- West Indies / Zimbabwe
- Dates: 22 February 2013 – 24 March 2013

Test series
- Result: West Indies won the 2-match series 2–0
- Most runs: Denesh Ramdin (148) / Vusi Sibanda (94)
- Most wickets: Shane Shillingford (19) / Kyle Jarvis (7)
- Player of the series: Shane Shillingford (West Indies)

One Day International series
- Results: West Indies won the 3-match series 3–0
- Most runs: Kieran Powell (178) / Craig Ervine (121)
- Most wickets: Dwayne Bravo (10) / Hamilton Masakadza (3)
- Player of the series: Darren Bravo (West Indies)

Twenty20 International series
- Results: West Indies won the 2-match series 2–0
- Most runs: Lendl Simmons (104) / Hamilton Masakadza (62)
- Most wickets: Samuel Badree (4) Dwayne Bravo (4) / Christopher Mpofu (3)
- Player of the series: Lendl Simmons (West Indies)

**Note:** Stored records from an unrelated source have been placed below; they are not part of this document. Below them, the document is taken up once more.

- 8-methyl-decanoyl-ACP + H+ + Malonyl-[acyl-carrier protein] -> 10-methyl-3-oxo-dodecanoyl-ACP + acyl carrier protein + CO2 in the cytosol. 8-methyl-decanoyl-ACPmalonyl-[acyl-carrier-protein] C-acyltransferase (decarboxylating), encoded by 469610.4.peg.510 and 469610.4.peg.514.
- 10-methyl-3-oxo-dodecanoyl-ACP + H+ + NADPH <-> 10-methyl-3-hydroxy-dodecanoyl-ACP + NADP+ in the cytosol. 10-methyl-3-oxo-dodecanoyl-ACPNADP+ oxidoreductase, encoded by 469610.4.peg.512.
- 10-methyl-3-hydroxy-dodecanoyl-ACP -> 10-methyl-trans-dodec-2-enoyl-ACP + H2O in the cytosol. 10-methyl-3-hydroxy-dodecanoyl-ACP hydro-lyase, encoded by 469610.4.peg.1989.
- 10-methyl-trans-dodec-2-enoyl-ACP + H+ + NADH -> 10-methyl-dodecanoyl-ACP + NAD+ in the cytosol. 10-methyl-trans-dodec-2-enoyl-ACPNAD+ oxidoreductase (A-specific), encoded by 469610.4.peg.1291 or 469610.4.peg.1354.
- 10-methyl-dodecanoyl-ACP + H+ + Malonyl-[acyl-carrier protein] -> 12-methyl-3-oxo-tetra-decanoyl-ACP + acyl carrier protein + CO2 in the cytosol. 10-methyl-dodecanoyl-ACPmalonyl-[acyl-carrier-protein] C-acyltransferase (decarboxylating), encoded by 469610.4.peg.510 and 469610.4.peg.514.
- 12-methyl-3-oxo-tetra-decanoyl-ACP + H+ + NADPH <-> 12-methyl-3-hydroxy-tetra-decanoyl-ACP + NADP+ in the cytosol. 12-methyl-3-oxo-tetra-decanoyl-ACPNADP+ oxidoreductase, encoded by 469610.4.peg.512.
- 12-methyl-3-hydroxy-tetra-decanoyl-ACP -> 12-methyl-trans-tetra-dec-2-enoyl-ACP + H2O in the cytosol. 12-methyl-3-hydroxy-tetra-decanoyl-ACP hydro-lyase, encoded by 469610.4.peg.1989.
- 12-methyl-trans-tetra-dec-2-enoyl-ACP + H+ + NADH -> 12-methyl-tetra-decanoyl-ACP + NAD+ in the cytosol. 12-methyl-trans-tetra-dec-2-enoyl-ACPNAD+ oxidoreductase (A-specific), encoded by 469610.4.peg.1291 or 469610.4.peg.1354.
- 12-methyl-tetra-decanoyl-ACP + H+ + Malonyl-[acyl-carrier protein] -> 14-methyl-3-oxo-hexa-decanoyl-ACP + acyl carrier protein + CO2 in the cytosol. 12-methyl-tetra-decanoyl-ACPmalonyl-[acyl-carrier-protein] C-acyltransferase (decarboxylating), encoded by 469610.4.peg.510 and 469610.4.peg.514.
- 14-methyl-3-oxo-hexa-decanoyl-ACP + H+ + NADPH <-> 14-methyl-3-hydroxy-hexa-decanoyl-ACP + NADP+ in the cytosol. 14-methyl-3-oxo-hexa-decanoyl-ACPNADP+ oxidoreductase, encoded by 469610.4.peg.512.
- 14-methyl-3-hydroxy-hexa-decanoyl-ACP -> 14-methyl-trans-hexa-dec-2-enoyl-ACP + H2O in the cytosol. 14-methyl-3-hydroxy-hexa-decanoyl-ACP hydro-lyase, encoded by 469610.4.peg.1989.
- 14-methyl-trans-hexa-dec-2-enoyl-ACP + H+ + NADH -> 14-methyl-hexa-decanoyl-ACP + NAD+ in the cytosol. 14-methyl-trans-hexa-dec-2-enoyl-ACPNAD+ oxidoreductase (A-specific), encoded by 469610.4.peg.1291 or 469610.4.peg.1354.
- (S)-3-hydroxybutanoyl-CoA(4-) <-> crotonoyl-CoA(4-) + H2O in the cytosol. 3-hydroxyacyl-CoA dehydratase (3-hydroxybutanoyl-CoA) (EC 4.2.1.150, 4.2.1.17, 4.2.1.55), encoded by 469610.4.peg.134.
- 2-Methylprop-2-enoyl-CoA + H2O -> (S)-3-Hydroxyisobutyryl-CoA in the cytosol. 3-hydroxyacyl-CoA dehydratase (3-hydroxyisobutyryl-CoA) (EC 4.2.1.17), encoded by 469610.4.peg.134.
- (S)-3-Hydroxyhexanoyl-CoA <-> H2O + trans-Hex-2-enoyl-CoA in the cytosol. 3-hydroxyacyl-CoA dehydratase (3-hydroxyhexanoyl-CoA) (EC 4.2.1.17, 4.2.1.74), encoded by 469610.4.peg.134.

= Zimbabwean cricket team in the West Indies in 2012–13 =

The Zimbabwe national cricket team toured the West Indies from 22 February 2013 to 24 March 2013. The teams played three ODIs, two T20Is, and two Test matches. During the 2nd Test, Chris Gayle scored his 89th six in Test cricket, surpassing Brian Lara's record of 88 sixes for a West Indian cricketer.